Comentando com uma amiga sobre Medellin, que eu preciso levar meu filho lá porque tem uns parques incríveis, ela me disse algo que me fez pensar: ” Na verdade é aqui que não temos nada, né?”.

Pois é, e quando tentamos fazer, as pessoas reclamam.

Medellin é tão caótica como São Paulo. O trânsito é pior. Digo tanto pra carros como para ônibus e pra bicicletas. Fora das ciclovias é tenso. Tudo misturado e desorganizado. Poderia dizer até agressivo. Cheguei a comentar com o prefeito de lá sobre esse caos.  O centro da cidade é agradável. As ciclovias se conectam aos calçadões e as praças. O metrô é cheio ( não cheguei a pegar lotado, mas até no domingo é cheio). Mas eles contruíram parques e praças incríveis. E muitos deles foram construídos depois do ano 2.000.

http://es.wikipedia.org/wiki/Parques_y_plazas_de_Medell%C3%ADn

Tanto que a Medellin foi vencedora do Sustainable Transport Award em 2012, um reconhecimento pelas transformações urbanas que a cidade passou durante esses anos.
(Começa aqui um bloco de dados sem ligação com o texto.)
[Pyridoxal phosphate biosynthesis, erythrose-4P => pyridoxal-P (module M00124, partly present)]
Step 1: D-Erythrose 4-phosphate <=> 4-Phospho-D-erythronate. Reaction R01825. No gene of this genome is placed on this step.
Step 2: 4-Phospho-D-erythronate <=> 2-Oxo-3-hydroxy-4-phosphobutanoate. 4-Phospho-D-erythronate + NAD+ <=> 2-Oxo-3-hydroxy-4-phosphobutanoate + NADH + H+ (R04210, EC 1.1.1.290). Catalysed by erythronate-4-phosphate dehydrogenase: pdxB (CleRT_01320).
Step 3: 2-Oxo-3-hydroxy-4-phosphobutanoate <=> O-Phospho-4-hydroxy-L-threonine. O-Phospho-4-hydroxy-L-threonine + 2-Oxoglutarate <=> 2-Oxo-3-hydroxy-4-phosphobutanoate + L-Glutamate (R05085, EC 2.6.1.52). Catalysed by phosphoserine aminotransferase: serC (CleRT_07450).
Step 4: O-Phospho-4-hydroxy-L-threonine => 2-Amino-3-oxo-4-phosphonooxybutyrate. O-Phospho-4-hydroxy-L-threonine + NAD+ <=> 2-Amino-3-oxo-4-phosphonooxybutyrate + NADH + H+ (R05681, EC 1.1.1.262). Catalysed by 4-hydroxythreonine-4-phosphate dehydrogenase: pdxA (CleRT_15150).
Step 5: 2-Amino-3-oxo-4-phosphonooxybutyrate => 3-Amino-2-oxopropyl phosphate. 2-Amino-3-oxo-4-phosphonooxybutyrate <=> 3-Amino-2-oxopropyl phosphate + CO2 (R07406, EC 1.1.1.262). Catalysed by 4-hydroxythreonine-4-phosphate dehydrogenase: pdxA.
Step 6: 3-Amino-2-oxopropyl phosphate => Pyridoxine phosphate. 3-Amino-2-oxopropyl phosphate + 1-Deoxy-D-xylulose 5-phosphate <=> Pyridoxine phosphate + Orthophosphate + 2 H2O (R05838, EC 2.6.99.2). Catalysed by pyridoxine 5-phosphate synthase: pdxJ (CleRT_03290).
Step 7: Pyridoxine phosphate => Pyridoxal phosphate. Pyridoxine phosphate + Oxygen <=> Hydrogen peroxide + Pyridoxal phosphate (R00278, EC 1.4.3.5). Catalysed by pyridoxamine 5'-phosphate oxidase: pdxH (CleRT_08480).

[C1-unit interconversion, prokaryotes (module M00140, partly present)]
Step 1: Tetrahydrofolate => 5,10-Methylenetetrahydrofolate. 5,10-Methylenetetrahydrofolate + Glycine + H2O <=> Tetrahydrofolate + L-Serine (R00945, EC 2.1.2.1). Catalysed by glycine hydroxymethyltransferase: glyA (CleRT_03850).
Step 2: 5,10-Methylenetetrahydrofolate <=> 5,10-Methenyltetrahydrofolate. 5,10-Methylenetetrahydrofolate + NADP+ <=> 5,10-Methenyltetrahydrofolate + NADPH (R01220, EC 1.5.1.5). Catalysed by methylenetetrahydrofolate dehydrogenase (NADP+) / methenyltetrahydrofolate cyclohydrolase: folD (CleRT_12920).
Step 3: 5,10-Methenyltetrahydrofolate <=> 10-Formyltetrahydrofolate. 5,10-Methenyltetrahydrofolate + H2O <=> 10-Formyltetrahydrofolate + H+ (R01655, EC 3.5.4.9). Catalysed by methylenetetrahydrofolate dehydrogenase (NADP+) / methenyltetrahydrofolate cyclohydrolase: folD.
Step 4: 10-Formyltetrahydrofolate => Tetrahydrofolate. Reaction R00943. No gene of this genome is placed on this step.

[Further reactions]
* Uroporphyrinogen III => Precorrin 2. 2 S-Adenosyl-L-methionine + Uroporphyrinogen III <=> 2 S-Adenosyl-L-homocysteine + Precorrin 2 (R03194, EC 2.1.1.107). Catalysed by uroporphyrin-III C-methyltransferase: CleRT_15810.
* L-Glutamate => L-Glutamyl-tRNA(Glu). tRNA(Glu) + L-Glutamate + ATP <=> L-Glutamyl-tRNA(Glu) + Diphosphate + AMP (R05578, EC 6.1.1.17, 6.1.1.24). Catalysed by glutamyl-tRNA synthetase: gltX2 (CleRT_13840); nondiscriminating glutamyl-tRNA synthetase: gltX (CleRT_03310).
* Thiamin monophosphate => Thiamin diphosphate. ATP + Thiamin monophosphate <=> ADP + Thiamin diphosphate (R00617, EC 2.7.4.16). Catalysed by thiamine-monophosphate kinase: thiL (CleRT_03900).
* Demethylmenaquinol => Menaquinol. Demethylmenaquinol + S-Adenosyl-L-methionine <=> Menaquinol + S-Adenosyl-L-homocysteine (R09736, EC 2.1.1.163). Catalysed by demethylmenaquinone methyltransferase / 2-methoxy-6-polyprenyl-1,4-benzoquinol methylase: ubiE.
* Nicotinate D-ribonucleotide => Deamino-NAD+. ATP + Nicotinate D-ribonucleotide <=> Diphosphate + Deamino-NAD+ (R03005, EC 2.7.7.18). Catalysed by nicotinate-nucleotide adenylyltransferase: nadD (CleRT_07720).
* Deamino-NAD+ => NAD+. ATP + Deamino-NAD+ + L-Glutamine + H2O <=> AMP + Diphosphate + NAD+ + L-Glutamate (R00257, EC 6.3.5.1). Catalysed by NAD+ synthase (glutamine-hydrolysing): nadE (CleRT_10510).
* D-Glucose 1-phosphate => UDP-glucose. UTP + D-Glucose 1-phosphate <=> Diphosphate + UDP-glucose (R00289, EC 2.7.7.9). Catalysed by UTP--glucose-1-phosphate uridylyltransferase: galU (CleRT_10600).
* UDP-glucose => UDP-glucuronate. UDP-glucose + H2O + 2 NAD+ <=> UDP-glucuronate + 2 NADH + 2 H+ (R00286, EC 1.1.1.22). Catalysed by UDPglucose 6-dehydrogenase: ugd (CleRT_10640).
* 3-Methyl-2-oxobutanoic acid => 2-Dehydropantoate. 5,10-Methylenetetrahydrofolate + 3-Methyl-2-oxobutanoic acid + H2O <=> Tetrahydrofolate + 2-Dehydropantoate (R01226, EC 2.1.2.11). Catalysed by 3-methyl-2-oxobutanoate hydroxymethyltransferase: panB (CleRT_12360).
* (R)-Pantoate + beta-Alanine => Pantothenate. ATP + (R)-Pantoate + beta-Alanine <=> AMP + Diphosphate + Pantothenate (R02473, EC 6.3.2.1). Catalysed by pantoate--beta-alanine ligase: panC (CleRT_12370).
* 8-Amino-7-(carboxyamino)nonanoate => Dethiobiotin. 8-Amino-7-(carboxyamino)nonanoate + ATP <=> Dethiobiotin + ADP + Orthophosphate (R12934, EC 6.3.3.3). Catalysed by dethiobiotin synthetase: bioD.
* Chorismate => 4-Amino-4-deoxychorismate. Chorismate + L-Glutamine <=> 4-Amino-4-deoxychorismate + L-Glutamate (R01716, EC 2.6.1.85). Catalysed by para-aminobenzoate synthetase component II: CleRT_05330, CleRT_06770; para-aminobenzoate synthetase component I: CleRT_05340, CleRT_06780.
* Phylloquinone => Phylloquinol. Phylloquinone + NADH + H+ <=> Phylloquinol + NAD+ (R03816, EC 1.6.5.2). Catalysed by NAD(P)H dehydrogenase (quinone): wrbA (CleRT_02810).
* Heme => Heme O. Heme + H2O + trans,trans-Farnesyl diphosphate <=> Heme O + Diphosphate (R07411, EC 2.5.1.141). Catalysed by heme o synthase: cyoE (CleRT_09860).
* GTP => 7,8-Dihydroneopterin 3'-triphosphate. GTP + H2O <=> 7,8-Dihydroneopterin 3'-triphosphate + Formate (R00424, EC 3.5.4.16). Catalysed by GTP cyclohydrolase IA: folE (CleRT_11000).
* Menaquinone => Menaquinol. Menaquinone + H+ + NADH <=> Menaquinol + NAD+ (R02964, EC 1.6.5.2). Catalysed by NAD(P)H dehydrogenase (quinone): wrbA.
* NAD+ => NADP+. ATP + NAD+ <=> ADP + NADP+ (R00104, EC 2.7.1.23). Catalysed by NAD+ kinase: ppnK (CleRT_11860).
* Dihydrofolate <=> Folate. Dihydrofolate + NAD+ <=> Folate + NADH + H+ (R02235, EC 1.5.1.3). Catalysed by dihydrofolate reductase: folA.
* Folate => Tetrahydrofolate. Tetrahydrofolate + 2 NAD+ <=> Folate + 2 NADH + 2 H+ (R00937, EC 1.5.1.3). Catalysed by dihydrofolate reductase: folA.
* Tetrahydrofolate <=> THF-L-glutamate. ATP + Tetrahydrofolate + L-Glutamate <=> ADP + Orthophosphate + THF-L-glutamate (R00942, EC 6.3.2.17). Catalysed by dihydrofolate synthase / folylpolyglutamate synthase: folC.
* Folate => Tetrahydrofolate. Tetrahydrofolate + 2 NADP+ <=> Folate + 2 NADPH + 2 H+ (R00940, EC 1.5.1.3). Catalysed by dihydrofolate reductase: folA.
* Dihydrofolate <=> Folate. Dihydrofolate + NADP+ <=> Folate + NADPH + H+ (R02236, EC 1.5.1.3). Catalysed by dihydrofolate reductase: folA.
* UDP-glucuronate <=> UDP-D-galacturonate (R01385, EC 5.1.3.6). Catalysed by UDP-glucuronate 4-epimerase: CleRT_10660.
* Enzyme N6-(dihydrolipoyl)lysine <=> Enzyme N6-(lipoyl)lysine. Enzyme N6-(dihydrolipoyl)lysine + NAD+ <=> Enzyme N6-(lipoyl)lysine + NADH + H+ (R07618, EC 1.8.1.4). Catalysed by dihydrolipoyl dehydrogenase: lpdA (CleRT_12140).
* L-Methionine => S-Adenosyl-L-methionine. Orthophosphate + Diphosphate + S-Adenosyl-L-methionine <=> ATP + L-Methionine + H2O (R00177, EC 2.5.1.6). Catalysed by S-adenosylmethionine synthetase: metK (CleRT_15550).
* Nicotinate => Nicotinate D-ribonucleotide. Nicotinate D-ribonucleotide + Diphosphate + ADP + Orthophosphate <=> Nicotinate + 5-Phospho-alpha-D-ribose 1-diphosphate + ATP + H2O + H+ (R01724, EC 6.3.4.21). Catalysed by nicotinate phosphoribosyltransferase: CleRT_09470.
* L-Cysteine => [Enzyme]-S-sulfanylcysteine. [Enzyme]-cysteine + L-Cysteine <=> [Enzyme]-S-sulfanylcysteine + L-Alanine (R07460, EC 2.8.1.7). Catalysed by cysteine desulfurase: nifS (CleRT_09120).
* 7,8-Dihydrobiopterin => Tetrahydrobiopterin. Tetrahydrobiopterin + NADP+ <=> 7,8-Dihydrobiopterin + NADPH + H+ (R11765, EC 1.5.1.3). Catalysed by dihydrofolate reductase: folA.
* THF-polyglutamate <=> THF-polyglutamate. ATP + THF-polyglutamate(n) + L-Glutamate <=> ADP + Orthophosphate + THF-polyglutamate(n+1) (R04241, EC 6.3.2.17). Catalysed by dihydrofolate synthase / folylpolyglutamate synthase: folC.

Este ano São Paulo levou o prêmio junto com Belo Horizonte e Rio de Janeiro.

E o que podemos aprender para São Paulo?

Quando comecei a fazer parte do coletivo “A Batata precisa de você“, que se propõe a  ocupar o Largo da Batata com atrações culturais e construção de mobiliário urbano todas sextas-feiras, não tinha ideia do que poderia ser feito no Largo da Batata, já que o espaço foi entregue sem nada.

Claro, não sou arquiteta nem urbanista, mas bastou sair um pouco de São Paulo pra conseguir ter algum respiro e imaginar alguma intervenção linda e funcional para o espaço.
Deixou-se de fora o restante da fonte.